[[ DATA RECORDS, beginning ]]
Set: Autosomal recessive hypophosphatemic rickets ORPHA:289176
Species: Homo sapiens
Database: Enrichr library Orphanet Augmented 2021
Set type: genes associated with a disease
Resource: http://www.orphadata.org/

Genes (102):
- EMP2 (epithelial membrane protein 2)
- OLFML3 (olfactomedin like 3)
- DMP1 (dentin matrix acidic phosphoprotein 1)
- SIX4 (SIX homeobox 4)
- FN1 (fibronectin 1)
- VSIG10 (V-set and immunoglobulin domain containing 10)
- PARVA (parvin alpha)
- DOCK1 (dedicator of cytokinesis 1)
- ERRFI1 (ERBB receptor feedback inhibitor 1)
- MATN3 (matrilin 3)
- CAP2 (cyclase associated actin cytoskeleton regulatory protein 2)
- RND3 (Rho family GTPase 3)
- KIAA1217 (KIAA1217)
- AMOTL2 (angiomotin like 2)
- SLC16A2 (solute carrier family 16 member 2)
- LMCD1 (LIM and cysteine rich domains 1)
- LAMC1 (laminin subunit gamma 1)
- PTPN21 (protein tyrosine phosphatase non-receptor type 21)
- COL27A1 (collagen type XXVII alpha 1 chain)
- MYO1B (myosin IB)
- DDAH1 (dimethylarginine dimethylaminohydrolase 1)
- PLS3 (plastin 3)
- PRTG (protogenin)
- YAP1 (Yes1 associated transcriptional regulator)
- AR (androgen receptor)
- DSP (desmoplakin)
- UGDH (UDP-glucose 6-dehydrogenase)
- FZD4 (frizzled class receptor 4)
- GPX8 (glutathione peroxidase 8 (putative))
- ARHGEF26 (Rho guanine nucleotide exchange factor 26)
- PDGFRL (platelet derived growth factor receptor like)
- SLC7A2 (solute carrier family 7 member 2)
- NCKAP1 (NCK associated protein 1)
- APBB2 (amyloid beta precursor protein binding family B member 2)
- UGGT2 (UDP-glucose glycoprotein glucosyltransferase 2)
- DSPP (dentin sialophosphoprotein)
- SLIT2 (slit guidance ligand 2)
- FAM114A1 (family with sequence similarity 114 member A1)
- TOM1L1 (target of myb1 like 1 membrane trafficking protein)
- CGNL1 (cingulin like 1)
- LIFR (LIF receptor subunit alpha)
- CCND1 (cyclin D1)
- CALCR (calcitonin receptor)
- MAGI1 (membrane associated guanylate kinase, WW and PDZ domain containing 1)
- PPIC (peptidylprolyl isomerase C)
- RASSF8 (Ras association domain family member 8)
- UACA (uveal autoantigen with coiled-coil domains and ankyrin repeats)
- AADAT (aminoadipate aminotransferase)
- COL14A1 (collagen type XIV alpha 1 chain)
- ENAH (ENAH actin regulator)
- GPC6 (glypican 6)
- PRKD1 (protein kinase D1)
- THSD4 (thrombospondin type 1 domain containing 4)
- SLC2A10 (solute carrier family 2 member 10)
- SNX7 (sorting nexin 7)
- AOX1 (aldehyde oxidase 1)
- ENPEP (glutamyl aminopeptidase)
- PAWR (pro-apoptotic WT1 regulator)
- TENM3 (teneurin transmembrane protein 3)
- EML1 (EMAP like 1)
- PLOD2 (procollagen-lysine,2-oxoglutarate 5-dioxygenase 2)
- SH3D19 (SH3 domain containing 19)
- COL1A1 (collagen type I alpha 1 chain)
- COL12A1 (collagen type XII alpha 1 chain)
- ADGRL2 (adhesion G protein-coupled receptor L2)
- NECTIN3 (nectin cell adhesion molecule 3)
- GLI3 (GLI family zinc finger 3)
- BMPR1A (bone morphogenetic protein receptor type 1A)
- PTPRG (protein tyrosine phosphatase receptor type G)
- CADPS2 (calcium dependent secretion activator 2)
- LRIG3 (leucine rich repeats and immunoglobulin like domains 3)
- GNG12 (G protein subunit gamma 12)
- ENPP1 (ectonucleotide pyrophosphatase/phosphodiesterase 1)
- HMCN1 (hemicentin 1)
- STC1 (stanniocalcin 1)
- FIGN (fidgetin, microtubule severing factor)
- CCN1 (cellular communication network factor 1)
- ANTXR1 (ANTXR cell adhesion molecule 1)
- FARP1 (FERM, ARH/RhoGEF and pleckstrin domain protein 1)
- MPDZ (multiple PDZ domain crumbs cell polarity complex component)
- MET (MET proto-oncogene, receptor tyrosine kinase)
- TEAD1 (TEA domain transcription factor 1)
- PRKG1 (protein kinase cGMP-dependent 1)
- NRK (Nik related kinase)
- MYO10 (myosin X)
- PTPN14 (protein tyrosine phosphatase non-receptor type 14)
- TPM1 (tropomyosin 1)
- TSPAN6 (tetraspanin 6)
- TJP1 (tight junction protein 1)
- ALDH7A1 (aldehyde dehydrogenase 7 family member A1)
- GRB14 (growth factor receptor bound protein 14)
- LRRC15 (leucine rich repeat containing 15)
- FAT1 (FAT atypical cadherin 1)
- FERMT2 (FERM domain containing kindlin 2)
- SLC38A4 (solute carrier family 38 member 4)
- ITGB5 (integrin subunit beta 5)
- FRAS1 (Fraser extracellular matrix complex subunit 1)
- RAI14 (retinoic acid induced 14)
- PARD3B (par-3 family cell polarity regulator beta)
- WWTR1 (WW domain containing transcription regulator 1)
- CD276 (CD276 molecule)
- GULP1 (GULP PTB domain containing engulfment adaptor 1)
regulation of lipid biosynthetic process
Drosophila melanogaster, Gene Ontology annotations

Any process that modulates the frequency, rate or extent of the chemical reactions and pathways resulting in the formation of lipids.

Identifier: GO:0046890
Synonyms: regulation of lipid anabolism; regulation of lipid biosynthesis; regulation of lipid formation; regulation of lipid synthesis; regulation of lipogenesis
Parent terms: is a regulation of biosynthetic process; is a regulation of lipid metabolic process
Regulates: regulates lipid biosynthetic process
Child terms with annotated genes: regulation of juvenile hormone biosynthetic process (4); regulation of triglyceride biosynthetic process (4); regulation of fatty acid biosynthetic process (2); positive regulation of lipid biosynthetic process (16); regulation of steroid biosynthetic process (7); negative regulation of lipid biosynthetic process (6); regulation of phospholipid biosynthetic process (3); regulation of sphingolipid biosynthetic process (4)
Aspect: biological process
Evidence codes: IBA biological aspect of ancestor; IGI genetic interaction; IMP mutant phenotype

Genes annotated directly (2):
- Seipin (seipin): involved in, IGI with mdy PMID:21533227; IGI with mino PMID:21533227; IGI with SCAP PMID:21533227; IMP PMID:21533227
- CG2765 (uncharacterized protein): involved in, IBA

Further genes annotated to more specific terms (24):
- SMSr (Sphingomyelin synthase related)
- Fdx2 (Ferredoxin 2)
- Cds (CDP-diacylglycerol synthase)
- Fdx1 (Ferredoxin 1)
- fh (frataxin)
- eIF4EHP (eukaryotic translation initiation factor 4E homologous protein)
- ouib (ouija board)
- Ptth (Prothoracicotropic hormone)
- Pex3 (Peroxin 3)
- schlank (schlank)
- elm (ethanol sensitive with low memory)
- CG42233 (uncharacterized protein)
- adp (adipose)
- Spt-I (Serine palmitoyltransferase subunit I)
- AstA (Allatostatin A)
- SCAP (SREBP cleavage activating protein)
- AstC (Allatostatin C)
- Atf-2 (Activating transcription factor-2)
- Mip (Myoinhibiting peptide precursor)
- SP (Sex Peptide)
- Dd (Dullard)
- PIP5K59B (Phosphatidylinositol 4-phosphate 5-kinase 59B)
- iPLA2-VIA (calcium-independent phospholipase A2 VIA)
- Cnep1r2 (CTD nuclear envelope phosphatase 1 regulatory subunit 2)
GO term: alanyl aminopeptidase activity
Species: Rattus norvegicus
Database: Gene Ontology annotations
Description: Catalysis of the release of an N-terminal amino acid, preferentially alanine, from a wide range of peptides, amides and arylamides.
Identifier: GO:0016285
Synonyms: cytosol alanyl aminopeptidase activity
Parent terms: is a aminopeptidase activity
Aspect: molecular function
Evidence codes: IEA electronic annotation; ISO sequence orthology; ISS sequence or structural similarity

Genes annotated directly (2):
- Npepps (aminopeptidase puromycin sensitive): enables, IEA
- Anpep (alanyl aminopeptidase, membrane): enables, IEA; ISS; ISO
BACH1 (BTB domain and CNC homolog 1)
Homo sapiens, RegNetwork

Targets (513):
ABR, ACADVL, ACAP2, ACTC1, ACVR1, ADAM23, ADCY8, ADGRG1, ADNP, ADPRS, AKT3, ALDOA, ALOX5, ALX1, ANKRD13B, ANXA10, ANXA6, APOC3, AQP1, ARHGAP22, ARMCX3, ARPP21, ASB16-AS1, ASB9, ASTN2-AS1,
ATN1, ATOSA, ATOX1, ATP1A4, ATP1B1, ATPAF2, AXL, BACH1, BANF1, BCAP31, BCAR1, BCL6, BDNF, BICDL1, BOC, BPIFB4, C15orf62, C19orf33, C1orf210, C1QTNF1-AS1, C3orf18, CA10, CACNG7, CAMK2G, CAMK2N1,
CAMK4, CAMKK1, CAMKV, CAPZA1, CAST, CBLIF, CBLN1, CBY3, CCL17, CCNG1, CCSER2, CDCA8, CDIP1, CELF6, CERK, CIMAP1C, CIRBP, CLDN10, CLDND1, CLEC19A, CLIC1, CLU, CMAS, CNBP, CNR1,
CNTFR-AS1, COL2A1, COL5A1, COL7A1, COQ8B, COX7A2L, CPA6, CREB3, CRHBP, CRHR2, CRK, CSAD, CSF3, CSRNP1, CWF19L2, CXCR6, CYP19A1, CYTOR, DAGLA, DCLRE1B, DCTN2, DDR1, DDX3X, DDX3Y, DEMA1,
DES, DHRS3, DHX16, DLG2, DLL4, DMKN, DMTN, DUS2, DUSP13B, E2F6, ECM1, EEF1A1, EGR2, EIF3J-DT, EIF4E, EIF4G1, ELMO1, ELOA-AS1, EML2, EML3, ENAH, EPB41L1, EPDR1, EPS8L3, ERC2,
EREG, ETNK2, ETS1, F2RL2, FAM131C, FAM133CP, FAM180A, FAM184B, FBXL16, FDXR, FGD3, FGF1, FGFRL1, FIBIN, FKBP5, FLNC, FTH1, GABARAPL1, GAST, GBA2, GCLC, GDNF, GHITM, GIGYF2, GLYR1,
GNAI1, GNAT2, GNB3, GORASP1, GRB7, GSE1, GSK3A, GSKIP, GSN, HAS1, HECTD3, HIC1, HLA-DPA1, HMOX1, HNRNPD, HOXA10, HOXA10-HOXA9, HOXA5, HOXC4, HOXC5, HOXC6, HS3ST2, HS3ST3B1, HSPA9, HSPBAP1,
IGF1R, IGSF9, IL11, IL17A, IL1RAP, IL1RN, IL5RA, IL7R, INTS4P2, ITGA5, ITGA7, ITM2A, ITM2B, ITPKC, JPT1, KCNH3, KCNJ2-AS1, KCNMB2, KCTD6, KIAA0319L, KIF12, KLC1, KLF4, KLK14, KLK9,
KREMEN1, KRT15, KRT16, KRT16P2, KRT16P3, KRTAP12-2, L3MBTL1, LAMC1, LAMC2, LCE1D, LDB3, LEF1-AS1, LEPR, LGALS7B, LHX8, LIMCH1, LINC00028, LINC00222, LINC00486, LINC01270, LINC02902, LINC03042, LLGL2, LMNA, LMO3,
LOC100240735, LOC148696, LOC729966, LOXL3, LRRTM3, LSP1, LTB4R, LTB4R2, LTBP2, LY86-AS1, MAFG, MAFK, MAGI1-AS1, MAN2A2, MANF, MAP7D1, MAST2, MAX, MBNL1, MET, MFSD11, MGAM, MGC12916, MID1, MIDEAS,
MILIP, MINDY1, MIR134, MIR146A, MIR154, MIR23A, MIR23AHG, MIR24-2, MIR27A, MIR323B, MIR328, MIR382, MIR3976, MIR4254, MIR4291, MIR4322, MIR4435-2HG, MIR4498, MIR4653, MIR4658, MIR4669, MIR4726, MIR485, MIR5002, MIR5008,
MIR505, MIR5580, MIR578, MIR615, MIR661, MIR668, MIR802, MLH1, MME, MMP1, MMP3, MMP9, MMRN2, MRPL53, MSC-AS1, MYH14, NDRG2, NECAB1, NEDD8, NEDD8-MDP1, NEU2, NEURL1, NEUROD1, NFKB2, NGEF,
NGF, NHSL3, NOS3, NOX4, NPAS4, NPB, NPTX2, NR0B1, NR0B2, NR1I3, NRARP, NRAS, NRG2, NRN1L, OLR1, ONECUT1, OR52B2, OR6B1, PAN2, PATE1, PATZ1, PAXBP1-AS1, PCBP1, PCDH15, PCDHGA9,
PCSK6, PDE4A, PFKFB4, PFN4, PHACTR1, PHKA1, PHOSPHO1, PIR, PIR-FIGF, PITPNM2-AS1, PLEC, PLEKHA4, PLEKHG4, PLP2, PMCH, PMEPA1, PNLIP, POLR2H, POU4F3, PPM1A, PPM1E, PPP1R18, PPP1R9A, PPP2R5A, PRKACB,
PRKAR2A, PRKCH, PRLR, PROB1, PROK2, PRR7-AS1, PRRG3, PRRT3-AS1, PRSS22, PRSS36, PRX, PSMA5, PSMC2, PSMD12, PTGS1, PTN, PTPN3, PTPRA, PYY2, RAB11FIP2, RAB34, RAD51AP2, RARG, RASSF4, RBCK1,
RBM27, RERE, RFFL, RGS8, RHOBTB2, RIN1, RIPOR1, RIT1, RND3, RNF34, ROCK2, RPL36A, RPL36A-HNRNPH2, RPS2, RPS6KA4, RTCB, S100A2, S100A3, S100A4, SAMD3, SATB1, SBK2, SCARNA13, SCN1B, SDR16C5,
SEC24D, SEMA4C, SEPT5-GP1BB, SEPTIN5, SERPINB7, SETD1A, SETD1B, SGK1, SH3BGRL3, SHANK1, SHARPIN, SHC3, SIAH2, SIT1, SIX4, SLC1A5, SLC23A3, SLC24A2, SLC25A25, SLC25A45, SLC35E4, SLC47A1, SLC4A1, SLC4A4, SLC6A10P,
SLC6A5, SLC9A5, SMAD3, SMDT1, SMG5, SMG9, SMTNL1, SNORD94, SOCS2, SOS2, SP7, SP8, SPACA4, SPATA18, SPRR1A, SPTBN1, SQSTM1, SRPX2, SSC5D, SSH2, ST14, ST7, ST7-OT4, ST8SIA5, STBD1,
STMN4, STOML2, SYNCRIP, SYNPO, TAC1, TAF10, TBC1D30, TET3, TEX41, TG, TINAGL1, TIPRL, TMEM131L, TMEM151A, TMEM200A, TMEM209, TMEM265, TNFRSF8, TOX4, TPRG1, TRAF3, TRAPPC14, TREX1, TRIB1, TRIM54,
TSLIG1, TSR1, TTC39B, TTLL6, TUBA4B, TUBB2A, TUBB3, TUBB6, TUBGCP2, TYR, UBALD1, UBC, UBOX5-AS1, UBXN4, UBXN8, UCN2, UNK, USP2-AS1, USP53, UTS2, VASP, VAV3, VEGFC, VGF, VIT,
WDR24, WDR45, WDR73, WNT10B, WRNIP1, ZC2HC1C, ZEB2-AS1, ZFP36, ZNF362, ZNF446, ZNF462, ZSWIM7, ZYX
Relations of Homo sapiens CD200R1L in curated interaction databases, through Pathway Commons

CD200R1L interacts with KIF23 (BioGRID) [PMID 31586073]; NKX3-1 (IntAct/BioGRID) [PMID 32296183].
Organism: Homo sapiens
Source: DISEASES (Jensen lab), knowledge channel; confidence from 1 to 5

Genes annotated directly (2):
- BMPR2 (bone morphogenetic protein receptor type 2): confidence 5, MedlinePlus
- EIF2AK4 (eukaryotic translation initiation factor 2 alpha kinase 4): confidence 5, MedlinePlus

Term: pulmonary venoocclusive disease
A pulmonary hypertension that is characterized by pulmonary venous constriction or occlusion, resulting in pulmonary hypertension.
Identifier: DOID:5453
Synonyms: pulmonary veno-occlusive disease; pulmonary veno-occlusive diseases; pulmonary venoocclusive diseases; PVOD
Parent terms: is a pulmonary hypertension
# aromatic amino acid biosynthetic process

Organism: Saccharomyces cerevisiae S288C
Source: Gene Ontology annotations
Aspect: biological process
Evidence codes: IBA biological aspect of ancestor; IEA electronic annotation; IMP mutant phenotype; RCA reviewed computational analysis

The chemical reactions and pathways resulting in the formation of an amino acid whose structure includes an aromatic ring.

Genes annotated directly (5):
- ARO1 (pentafunctional protein ARO1p): involved in, IEA; RCA
- ARO2 (bifunctional chorismate synthase/riboflavin reductase): involved in, IMP PMID:8971708; IEA; IBA; RCA
- ARO3 (3-deoxy-7-phosphoheptulonate synthase ARO3): involved in, IEA; IBA; RCA
- ARO4 (3-deoxy-7-phosphoheptulonate synthase ARO4): involved in, IEA; IBA; RCA
- ARO7 (chorismate mutase ARO7): involved in, IEA; IBA; RCA

Genes annotated directly: involved in, RCA (8):
- TRP1 (phosphoribosylanthranilate isomerase TRP1)
- ARO9 (aromatic-amino-acid:2-oxoglutarate transaminase)
- PHA2 (prephenate dehydratase PHA2)
- TRP5 (tryptophan synthase TRP5)
- TRP4 (anthranilate phosphoribosyltransferase)
- TYR1 (prephenate dehydrogenase (NADP(+)))
- ARO8 (bifunctional 2-aminoadipate transaminase/aromatic-amino-acid:2-oxoglutarate transaminase)
- TRP3 (bifunctional anthranilate synthase/indole-3-glycerol-phosphate synthase)

Complexes and other annotated entities (1):
- Anthranilate synthase complex: involved in, RCA

Further genes annotated to more specific terms (9):
HIS2, TRP2, ABZ1, HIS1, HIS5, HIS7, HIS4, HIS6, HIS3

Identifier: GO:0009073
Synonyms: aromatic amino acid family anabolism; aromatic amino acid family biosynthesis; aromatic amino acid family formation; aromatic amino acid family synthesis
Parent terms: is a aromatic amino acid metabolic process; is a carboxylic acid biosynthetic process
Child terms with annotated genes: L-histidine biosynthetic process (7); L-tryptophan biosynthetic process (5); L-tyrosine biosynthetic process (4); 4-aminobenzoate biosynthetic process (1); L-phenylalanine biosynthetic process (4)
sta-1
Caenorhabditis elegans, WormEnrichr library PPI Hubs BioGRID 2018

Set type: interaction partners of the named gene

Genes (16):
- nex-1 (Annexin)
- rpl-19 (Large ribosomal subunit protein eL19)
- rpl-7 (Large ribosomal subunit protein uL30)
- hsp-4 (Endoplasmic reticulum chaperone BiP homolog;Heat shock 70 kDa protein D)
- col-80 (Putative cuticle collagen 80)
- rpl-4 (Large ribosomal subunit protein uL4)
- sta-1 (Signal transducer and activator of transcription 1)
- F37C4.5 (Protein F37C4.5)
- lpd-5 (NADH dehydrogenase)
- C06A6.2 (MADF domain-containing protein;WH2 domain-containing protein)
- tgs-1 (Trimethylguanosine synthase)
- nadk-1 (NAD(+) kinase)
- pal-1 (Homeobox protein pal-1)
- alp-1 (LIM zinc-binding domain-containing protein;PDZ and LIM domain protein Zasp)
- csn-5 (COP9 signalosome complex subunit 5)
- sptl-3 (Serine palmitoyltransferase 3)
Organism: Mus musculus
Source: MSigDB 2026.2.Mm, GO biological process

Members (167):
Fpr3, Cx3cr1, Plcb2, Il2, P2ry2, Rgs2, Htr1b, Stim1, Oxtr, Dgka, Adra1d, Adgrg1, Adora2a, Drd4, Ptger1, Lpar1, Itpr3, Dgkq, Dgke, Dgkb, Lhcgr, Gpr27, Ntsr2, Mrgprx1, P2ry12,
Grm5, Plcb3, Plek, Chrm3, P2ry1, Oprd1, Nmur2, Cckbr, Orai1, Gpr143, Calca, Myh9, Mas1, Grp, Plce1, Pth1r, Itpr2, Plcb1, C5ar2, Inpp5a, Dgkd, Nmu, Fpr-rs3, Tacr2, Dgki,
Dgkz, Fpr-rs4, Ptger3, Gpr33, Sele, Fpr-rs7, Nps, Gpr142, Grm1, Hrh1, Htr2b, Gpr4, Vmn2r81, Abl2, Adra2a, Anxa7, Plch2, Htr2c, Dgkk, Grpr, Gpr157, Gpr55, Mrgprd, Ccr3, Adgrg2,
Pik3cg, Tgm2, S1pr1, Cxcr2, Mrgprb2, Oxgr1, Avpr1b, Chga, Trpc1, Fpr-rs6, Drd2, Hcrtr1, Mc1r, Tacr3, Gpr139, Prkd2, Mchr1, Htr2a, Rasgrp4, Gna11, Kiss1r, Prkcb, Fpr1, Nmur1, Npsr1,
Bicd1, Nrxn1, Casr, Opn4, Gng13, Gna15, Oprm1, Tacr1, Cmklr1, Rxfp3, Ffar2, Drd1, Tac2, Gpr83, Taar1, Gm28040, Gna14, Pkd2, Edn1, Dgkh, Ednrb, Ano1, Ffar1, Trhr2, Agtr1a,
Gnaq, Tac1, C3ar1, Agtr1b, Prkd1, Gpr68, Esr1, Ptafr, Cck, Actn2, Vegfa, Oprk1, Prkcg, Dgkg, Mrgprb1, Itpr1, Crhr1, Fpr2, Ednra, Fshr, Gnb1, Adra1a, F2, Crhr2, Hcrt,
Wnt5a, Plcb4, Ffar4, Edn2, Plcd1, Galr2, Trhr, Nherf1, Adra1b, Npr3, Grid1, F2r, Oprl1, Hcrtr2, C5ar1, Ghsr, Prkd3

Gene list: GOBP_PHOSPHOLIPASE_C_ACTIVATING_G_PROTEIN_COUPLED_RECEPTOR_SIGNALING_PATHWAY
phospholipase C-activating G protein-coupled receptor signaling pathway
Exact source: GO:0007200
Transcription factor: FEZF2 (FEZ family zinc finger 2)
Species: Homo sapiens
Database: ChEA3 tissue library, retina
Content: genes co-expressed with the factor in samples of this tissue

Co-expressed genes (300):
LY6H SORCS2 MVB12B ADGRA1 PTPRO VSX2 CADM3 CUX2 PRDM13 LRRN3 COL2A1 SOX2 SIX6 FYN SORCS1 JAKMIP2 RIMS3 SRGAP3 SEMA6A ZSWIM5 MEIS1 FXYD6 ACTL6B NR2E1 CASTOR3P
RASA4 DTX4 KCNMB4 AIF1L MAB21L1 NEUROG2 THSD7A NSG2 NWD2 MAGI1 ADGRB3 PTPRD PCDH8 GRIA4 DCLK2 RBM4B IP6K2 ARHGEF26 DLL1 ZNF608 FBXW7 MTERF2 KLHDC8A TMTC2 NCAM1
TEKT2 BARHL2 PLPPR1 CGN ADGRL2 BHLHE22 STOX2 PAX6 NES EPHB2 TRH GTF2IRD2B CNIH2 RNF144A CLVS1 SSBP2 TMEM178A FOXN4 ASTN1 RGS12 KMT5B ZNF248 USP47 DENND11 RGS8
ZNF385D FAM110B GRIA1 STMN4 PTF1A MAP6 TRIM67 LSM11 B3GALT2 METTL3 GPR153 BEND5 EEPD1 HEYL ZHX2 RP11-96L14.8 CRB1 PLXNC1 MAPK8 ASCL1 MYB TRIM24 NYAP1 EFS RASA4B
TUBB2B C3orf70 TENM4 ARHGAP21 LMBR1L CACNA2D2 ZEB2 ATP6V1B1 PCGF3 MTERF4 ARHGEF19 PURG CSRNP3 CELF3 CRACD CRIP3 PHF2 PLCH1 RASSF4 ZFP62 PSD2 ZNF3 TMTC4 MSI1 DISP3
GRIP1 FAM184B C2CD5 PLXNA2 NRCAM TFAP2B SCN3A KIDINS220 SEMA5B SCN2A FZD5 CXXC4 STX18 TOX ZNF662 CRMP1 ZNF423 TMEM132D STRIP1 SMIM18 GATB ADGRL3 RCOR2 RP3-403A15.5 CDH20
DPYSL5 CTD-2195M15.1 TTC21B MEGF10 CD200 CHD7 ZNF704 SLC4A8 NNAT RBM5 WDR48 ST6GAL2 MAPK10 BACH2 GRM3 MACROH2A2 TRIM71 KIAA1549 CEP41 PTPN5 MEX3A CELF5 SYT11 RP11-798K23.5 EPHA5
BRSK2 CTNND2 DNMT3A TP53AIP1 CAMK4 KIT RSPH9 KDR MOB3B HECTD4 SEMA6C ADAM1A STON1 DAPK1 DCLK1 GLI3 DMTF1 LRRC3B HES5 TUBA1A FGFBP3 ZIC2 CCNA1 SHD LGR4
KALRN SLC25A27 WDR19 ILDR2 AGAP4 EPC2 ST18 RORB PTCH1 RALYL FSTL4 LANCL2 NPTX2 ANKRD65 NRARP ATL1 GRIK2 TFDP2 LHX9 PRRT4 DPY19L2 P2RY12 TMEM151B ZDHHC8BP TAGLN3
ZNF354C KAT6B ZNF300 CXCR4 GALNT8 PTPRG CLASP2 BCL7A PKIA GABBR2 LRRTM2 KCNK4 LFNG ANGPTL1 GRIA2 FAM131B ABCC8 TRIB2 RP11-248C1.3 KANSL3 INPP5F VPS45 KIF5C HGFAC GRIN3A
FGF9 MARCKSL1 LRRTM3 ZNF596 ACAP3 KLF12 TRDMT1 ZFTA JPH4 KCNQ2 FAM168A SUPT7L ZXDC TOP2B NBEA REV1 ITFG2 SBK1 GDPD2 GTF2IP1 CNR1 CNTRL MIR1915HG SLCO5A1 FAM193B
GPM6A HMX1 AGPAT4 MACROH2A1 PTPRZ1 ZNF250 MYO16 GDAP1L1 SLC35E2B MTMR9LP SYT6 CLK1 ZNF521 MCF2L APBB3 RIPOR2 NSD1 PPIEL AP4B1 GABBR1 AL022345.10 BCHE TAC1 ZBTB10 EPM2AIP1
[[ DATA RECORDS, end ]]
Taking the line with "- FERMT2 (FERM domain containing kindlin 2)" as the first and the line with "Regulates: regulates lipid" as the last, retype that stretch of the data above exactly, with no other lines.

- FERMT2 (FERM domain containing kindlin 2)
- SLC38A4 (solute carrier family 38 member 4)
- ITGB5 (integrin subunit beta 5)
- FRAS1 (Fraser extracellular matrix complex subunit 1)
- RAI14 (retinoic acid induced 14)
- PARD3B (par-3 family cell polarity regulator beta)
- WWTR1 (WW domain containing transcription regulator 1)
- CD276 (CD276 molecule)
- GULP1 (GULP PTB domain containing engulfment adaptor 1)
regulation of lipid biosynthetic process
Drosophila melanogaster, Gene Ontology annotations

Any process that modulates the frequency, rate or extent of the chemical reactions and pathways resulting in the formation of lipids.

Identifier: GO:0046890
Synonyms: regulation of lipid anabolism; regulation of lipid biosynthesis; regulation of lipid formation; regulation of lipid synthesis; regulation of lipogenesis
Parent terms: is a regulation of biosynthetic process; is a regulation of lipid metabolic process
Regulates: regulates lipid biosynthetic process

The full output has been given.